WORK INSTRUCTIONS
Return, word for word, only the lines of the data below that lie between the line with "- Hras (Hras proto-oncogene, GTPase)" and the line with "- Med13l (mediator complex subunit 13-like)", those two lines included.
INPUT RECORDS Block Start
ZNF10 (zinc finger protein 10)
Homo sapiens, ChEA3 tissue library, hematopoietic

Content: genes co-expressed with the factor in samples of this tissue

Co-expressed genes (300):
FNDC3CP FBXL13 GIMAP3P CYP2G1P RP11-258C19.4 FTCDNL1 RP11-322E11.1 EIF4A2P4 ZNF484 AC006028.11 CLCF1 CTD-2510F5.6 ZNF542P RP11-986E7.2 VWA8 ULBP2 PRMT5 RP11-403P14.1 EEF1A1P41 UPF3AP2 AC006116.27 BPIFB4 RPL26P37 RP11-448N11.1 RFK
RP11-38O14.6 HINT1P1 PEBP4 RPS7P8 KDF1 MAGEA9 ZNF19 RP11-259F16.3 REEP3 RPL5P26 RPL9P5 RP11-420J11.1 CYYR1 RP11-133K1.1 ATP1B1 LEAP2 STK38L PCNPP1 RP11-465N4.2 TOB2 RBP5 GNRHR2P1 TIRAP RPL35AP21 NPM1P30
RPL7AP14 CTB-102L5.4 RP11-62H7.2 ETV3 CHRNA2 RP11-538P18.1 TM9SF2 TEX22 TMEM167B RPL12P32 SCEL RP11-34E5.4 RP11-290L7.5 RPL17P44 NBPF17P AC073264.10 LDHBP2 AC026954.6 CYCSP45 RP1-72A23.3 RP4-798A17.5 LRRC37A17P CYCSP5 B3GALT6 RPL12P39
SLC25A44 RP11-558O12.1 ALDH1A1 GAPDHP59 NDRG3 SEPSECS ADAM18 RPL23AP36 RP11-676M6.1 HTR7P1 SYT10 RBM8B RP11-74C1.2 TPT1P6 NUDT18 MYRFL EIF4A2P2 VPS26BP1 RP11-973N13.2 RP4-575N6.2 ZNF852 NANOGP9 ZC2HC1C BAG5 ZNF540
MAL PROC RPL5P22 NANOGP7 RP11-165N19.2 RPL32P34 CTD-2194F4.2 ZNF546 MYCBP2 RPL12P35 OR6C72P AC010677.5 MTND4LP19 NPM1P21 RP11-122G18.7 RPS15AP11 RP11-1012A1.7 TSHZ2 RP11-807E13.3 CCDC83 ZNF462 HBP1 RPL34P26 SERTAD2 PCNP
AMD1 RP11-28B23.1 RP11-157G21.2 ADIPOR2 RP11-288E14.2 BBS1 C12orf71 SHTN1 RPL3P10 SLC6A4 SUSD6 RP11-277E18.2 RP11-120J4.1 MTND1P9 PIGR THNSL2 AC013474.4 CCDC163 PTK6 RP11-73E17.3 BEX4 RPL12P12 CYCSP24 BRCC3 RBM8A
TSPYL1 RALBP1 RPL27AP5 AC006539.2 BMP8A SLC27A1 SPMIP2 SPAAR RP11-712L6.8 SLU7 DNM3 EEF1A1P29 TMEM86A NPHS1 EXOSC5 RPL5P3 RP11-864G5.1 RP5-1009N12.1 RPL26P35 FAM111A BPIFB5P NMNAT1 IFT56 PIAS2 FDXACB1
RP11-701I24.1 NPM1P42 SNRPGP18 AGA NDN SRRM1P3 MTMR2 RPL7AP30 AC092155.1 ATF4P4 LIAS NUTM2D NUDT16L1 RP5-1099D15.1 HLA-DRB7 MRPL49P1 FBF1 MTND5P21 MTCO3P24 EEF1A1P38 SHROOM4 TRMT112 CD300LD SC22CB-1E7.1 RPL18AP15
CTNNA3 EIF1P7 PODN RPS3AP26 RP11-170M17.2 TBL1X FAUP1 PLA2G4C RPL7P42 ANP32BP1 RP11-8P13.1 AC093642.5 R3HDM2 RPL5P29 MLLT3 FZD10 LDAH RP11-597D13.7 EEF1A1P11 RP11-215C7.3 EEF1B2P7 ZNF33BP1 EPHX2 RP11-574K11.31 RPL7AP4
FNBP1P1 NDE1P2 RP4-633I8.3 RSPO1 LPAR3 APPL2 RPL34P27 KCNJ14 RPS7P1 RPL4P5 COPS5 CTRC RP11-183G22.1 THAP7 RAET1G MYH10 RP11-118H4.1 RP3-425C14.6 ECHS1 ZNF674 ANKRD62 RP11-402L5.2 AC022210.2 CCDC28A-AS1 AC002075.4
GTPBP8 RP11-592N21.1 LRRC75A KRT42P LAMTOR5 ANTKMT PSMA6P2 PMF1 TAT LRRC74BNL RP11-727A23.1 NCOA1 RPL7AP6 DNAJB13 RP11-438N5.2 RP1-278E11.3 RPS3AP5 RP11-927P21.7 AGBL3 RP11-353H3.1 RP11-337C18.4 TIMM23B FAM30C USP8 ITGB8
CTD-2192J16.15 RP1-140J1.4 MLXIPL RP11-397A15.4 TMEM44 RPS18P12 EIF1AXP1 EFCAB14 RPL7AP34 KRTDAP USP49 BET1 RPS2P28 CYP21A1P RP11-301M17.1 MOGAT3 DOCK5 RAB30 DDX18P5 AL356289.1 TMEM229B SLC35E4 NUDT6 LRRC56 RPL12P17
INPUT RECORDS Block End
INPUT RECORDS Block Start
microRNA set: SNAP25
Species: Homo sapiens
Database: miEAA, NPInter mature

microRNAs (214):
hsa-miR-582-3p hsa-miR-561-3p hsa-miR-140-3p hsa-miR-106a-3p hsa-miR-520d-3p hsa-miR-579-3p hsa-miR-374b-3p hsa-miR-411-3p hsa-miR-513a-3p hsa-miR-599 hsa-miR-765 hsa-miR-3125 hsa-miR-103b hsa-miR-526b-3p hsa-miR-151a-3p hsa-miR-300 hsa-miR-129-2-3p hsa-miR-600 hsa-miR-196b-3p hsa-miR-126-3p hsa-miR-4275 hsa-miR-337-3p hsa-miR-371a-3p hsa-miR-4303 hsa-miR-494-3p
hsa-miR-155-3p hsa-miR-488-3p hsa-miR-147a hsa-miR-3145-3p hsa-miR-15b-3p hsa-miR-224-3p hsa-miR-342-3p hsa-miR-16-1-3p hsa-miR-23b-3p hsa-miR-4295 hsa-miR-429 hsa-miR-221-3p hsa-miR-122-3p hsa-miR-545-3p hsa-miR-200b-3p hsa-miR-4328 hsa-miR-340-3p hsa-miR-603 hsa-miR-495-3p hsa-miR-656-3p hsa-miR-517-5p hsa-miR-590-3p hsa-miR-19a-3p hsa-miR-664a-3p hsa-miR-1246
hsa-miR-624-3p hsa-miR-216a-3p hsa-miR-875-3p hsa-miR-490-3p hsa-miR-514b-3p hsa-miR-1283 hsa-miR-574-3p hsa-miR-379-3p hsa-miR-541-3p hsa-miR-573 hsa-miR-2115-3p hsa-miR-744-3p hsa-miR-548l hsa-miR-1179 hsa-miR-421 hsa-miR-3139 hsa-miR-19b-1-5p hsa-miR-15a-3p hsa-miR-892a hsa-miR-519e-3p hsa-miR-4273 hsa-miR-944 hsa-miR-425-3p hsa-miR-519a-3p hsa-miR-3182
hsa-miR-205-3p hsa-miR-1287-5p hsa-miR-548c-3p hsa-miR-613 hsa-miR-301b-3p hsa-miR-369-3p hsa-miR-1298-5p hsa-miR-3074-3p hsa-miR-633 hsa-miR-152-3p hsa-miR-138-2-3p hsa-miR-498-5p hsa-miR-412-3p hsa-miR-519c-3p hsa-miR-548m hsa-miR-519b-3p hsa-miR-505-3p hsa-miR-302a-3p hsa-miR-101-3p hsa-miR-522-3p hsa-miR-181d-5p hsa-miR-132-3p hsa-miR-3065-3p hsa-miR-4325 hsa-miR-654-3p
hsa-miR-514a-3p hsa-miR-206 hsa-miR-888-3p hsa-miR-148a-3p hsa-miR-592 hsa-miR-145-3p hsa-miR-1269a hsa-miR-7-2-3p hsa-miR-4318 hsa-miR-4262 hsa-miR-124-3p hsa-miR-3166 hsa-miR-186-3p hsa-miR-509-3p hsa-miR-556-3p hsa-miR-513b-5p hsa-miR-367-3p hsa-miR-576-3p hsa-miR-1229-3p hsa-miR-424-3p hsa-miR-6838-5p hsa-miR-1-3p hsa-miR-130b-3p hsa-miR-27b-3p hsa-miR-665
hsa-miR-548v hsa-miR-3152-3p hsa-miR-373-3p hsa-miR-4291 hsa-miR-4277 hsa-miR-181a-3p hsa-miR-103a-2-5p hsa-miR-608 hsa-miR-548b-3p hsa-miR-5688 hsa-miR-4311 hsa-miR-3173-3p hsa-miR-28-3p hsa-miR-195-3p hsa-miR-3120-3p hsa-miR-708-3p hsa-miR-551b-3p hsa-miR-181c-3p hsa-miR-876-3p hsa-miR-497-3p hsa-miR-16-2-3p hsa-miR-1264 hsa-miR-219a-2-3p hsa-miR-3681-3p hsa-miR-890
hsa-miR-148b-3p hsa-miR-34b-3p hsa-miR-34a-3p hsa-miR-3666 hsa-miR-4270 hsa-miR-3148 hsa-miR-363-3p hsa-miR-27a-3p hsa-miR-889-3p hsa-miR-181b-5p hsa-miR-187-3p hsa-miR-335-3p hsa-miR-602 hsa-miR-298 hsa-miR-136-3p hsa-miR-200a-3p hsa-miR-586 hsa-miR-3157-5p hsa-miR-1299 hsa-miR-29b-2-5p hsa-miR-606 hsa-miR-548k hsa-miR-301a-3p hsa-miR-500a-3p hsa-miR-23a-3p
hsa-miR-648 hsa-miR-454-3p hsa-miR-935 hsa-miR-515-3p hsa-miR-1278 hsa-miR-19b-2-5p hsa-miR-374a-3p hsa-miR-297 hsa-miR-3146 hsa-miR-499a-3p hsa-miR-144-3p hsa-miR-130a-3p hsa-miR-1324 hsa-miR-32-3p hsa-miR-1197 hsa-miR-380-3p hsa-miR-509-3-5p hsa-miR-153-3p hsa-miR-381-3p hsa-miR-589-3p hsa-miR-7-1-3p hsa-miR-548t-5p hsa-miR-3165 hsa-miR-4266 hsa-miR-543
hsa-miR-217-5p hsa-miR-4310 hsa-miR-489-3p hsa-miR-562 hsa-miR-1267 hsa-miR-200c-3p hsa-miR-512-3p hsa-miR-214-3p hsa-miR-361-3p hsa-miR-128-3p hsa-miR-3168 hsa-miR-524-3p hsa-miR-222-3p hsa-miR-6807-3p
INPUT RECORDS Block End
INPUT RECORDS Block Start
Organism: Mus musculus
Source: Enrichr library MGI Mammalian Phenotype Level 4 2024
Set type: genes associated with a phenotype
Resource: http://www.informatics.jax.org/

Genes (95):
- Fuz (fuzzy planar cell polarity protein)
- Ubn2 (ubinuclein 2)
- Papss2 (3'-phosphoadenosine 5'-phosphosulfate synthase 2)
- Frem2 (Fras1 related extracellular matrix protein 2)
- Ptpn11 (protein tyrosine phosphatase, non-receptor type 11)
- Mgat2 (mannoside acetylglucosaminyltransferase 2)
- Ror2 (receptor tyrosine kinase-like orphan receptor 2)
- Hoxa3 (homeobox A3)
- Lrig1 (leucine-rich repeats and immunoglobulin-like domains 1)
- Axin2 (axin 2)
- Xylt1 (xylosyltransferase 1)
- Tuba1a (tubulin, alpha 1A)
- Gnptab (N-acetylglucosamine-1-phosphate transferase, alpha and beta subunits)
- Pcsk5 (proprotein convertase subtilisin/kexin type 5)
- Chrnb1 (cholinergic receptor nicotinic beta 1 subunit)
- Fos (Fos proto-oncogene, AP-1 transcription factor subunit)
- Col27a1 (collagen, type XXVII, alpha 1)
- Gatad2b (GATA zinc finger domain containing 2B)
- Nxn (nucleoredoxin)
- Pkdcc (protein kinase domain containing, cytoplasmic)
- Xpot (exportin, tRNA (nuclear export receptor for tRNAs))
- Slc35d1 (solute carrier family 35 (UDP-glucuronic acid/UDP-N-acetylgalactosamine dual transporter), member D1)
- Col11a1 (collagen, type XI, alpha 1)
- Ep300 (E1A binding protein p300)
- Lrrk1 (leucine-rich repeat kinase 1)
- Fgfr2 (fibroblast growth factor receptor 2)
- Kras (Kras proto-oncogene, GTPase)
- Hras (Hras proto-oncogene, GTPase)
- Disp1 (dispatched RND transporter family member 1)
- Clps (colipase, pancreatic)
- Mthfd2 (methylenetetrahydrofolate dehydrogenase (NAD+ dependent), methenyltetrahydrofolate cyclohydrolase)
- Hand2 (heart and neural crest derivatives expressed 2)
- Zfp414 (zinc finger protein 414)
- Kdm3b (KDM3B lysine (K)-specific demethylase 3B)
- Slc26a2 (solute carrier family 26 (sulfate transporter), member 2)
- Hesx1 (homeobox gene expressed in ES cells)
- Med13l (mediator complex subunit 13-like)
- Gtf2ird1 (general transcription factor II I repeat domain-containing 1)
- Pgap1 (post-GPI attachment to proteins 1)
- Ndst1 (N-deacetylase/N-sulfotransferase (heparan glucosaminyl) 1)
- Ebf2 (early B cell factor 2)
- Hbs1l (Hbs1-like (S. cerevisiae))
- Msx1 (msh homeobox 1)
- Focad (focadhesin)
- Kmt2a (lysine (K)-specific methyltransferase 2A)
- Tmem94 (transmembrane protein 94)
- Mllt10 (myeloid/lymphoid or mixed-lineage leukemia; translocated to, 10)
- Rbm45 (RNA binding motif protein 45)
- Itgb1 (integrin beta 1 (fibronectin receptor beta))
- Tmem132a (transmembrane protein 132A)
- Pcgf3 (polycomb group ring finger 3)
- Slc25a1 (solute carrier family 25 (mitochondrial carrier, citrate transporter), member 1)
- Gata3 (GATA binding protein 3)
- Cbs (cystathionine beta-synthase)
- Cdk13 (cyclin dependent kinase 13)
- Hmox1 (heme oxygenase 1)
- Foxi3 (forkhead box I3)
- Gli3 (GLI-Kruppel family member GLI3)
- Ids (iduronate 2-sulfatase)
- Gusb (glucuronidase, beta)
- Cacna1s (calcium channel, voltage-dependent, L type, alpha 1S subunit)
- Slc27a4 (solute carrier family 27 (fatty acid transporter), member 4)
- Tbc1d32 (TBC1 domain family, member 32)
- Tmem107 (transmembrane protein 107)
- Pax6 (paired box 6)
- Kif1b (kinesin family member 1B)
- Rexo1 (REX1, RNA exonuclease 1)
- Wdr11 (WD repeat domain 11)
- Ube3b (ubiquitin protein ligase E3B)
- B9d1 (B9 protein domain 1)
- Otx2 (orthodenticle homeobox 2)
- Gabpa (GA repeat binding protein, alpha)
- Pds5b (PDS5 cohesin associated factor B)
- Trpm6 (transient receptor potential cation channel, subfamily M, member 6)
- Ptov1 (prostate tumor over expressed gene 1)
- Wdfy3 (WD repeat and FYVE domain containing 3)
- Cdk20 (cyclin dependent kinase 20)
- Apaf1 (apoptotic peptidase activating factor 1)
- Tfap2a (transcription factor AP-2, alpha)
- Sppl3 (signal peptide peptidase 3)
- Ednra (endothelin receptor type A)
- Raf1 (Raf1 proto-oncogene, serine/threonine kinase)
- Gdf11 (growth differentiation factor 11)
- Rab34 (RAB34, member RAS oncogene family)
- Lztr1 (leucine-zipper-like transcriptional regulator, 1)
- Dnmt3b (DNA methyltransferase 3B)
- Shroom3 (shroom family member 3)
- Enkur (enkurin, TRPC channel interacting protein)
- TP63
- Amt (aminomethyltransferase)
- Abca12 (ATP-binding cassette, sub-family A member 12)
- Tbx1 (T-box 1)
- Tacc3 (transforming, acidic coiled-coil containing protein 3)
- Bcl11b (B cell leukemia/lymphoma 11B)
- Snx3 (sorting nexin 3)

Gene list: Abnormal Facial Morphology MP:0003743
INPUT RECORDS Block End
EXPECTED OUTPUT
- Hras (Hras proto-oncogene, GTPase)
- Disp1 (dispatched RND transporter family member 1)
- Clps (colipase, pancreatic)
- Mthfd2 (methylenetetrahydrofolate dehydrogenase (NAD+ dependent), methenyltetrahydrofolate cyclohydrolase)
- Hand2 (heart and neural crest derivatives expressed 2)
- Zfp414 (zinc finger protein 414)
- Kdm3b (KDM3B lysine (K)-specific demethylase 3B)
- Slc26a2 (solute carrier family 26 (sulfate transporter), member 2)
- Hesx1 (homeobox gene expressed in ES cells)
- Med13l (mediator complex subunit 13-like)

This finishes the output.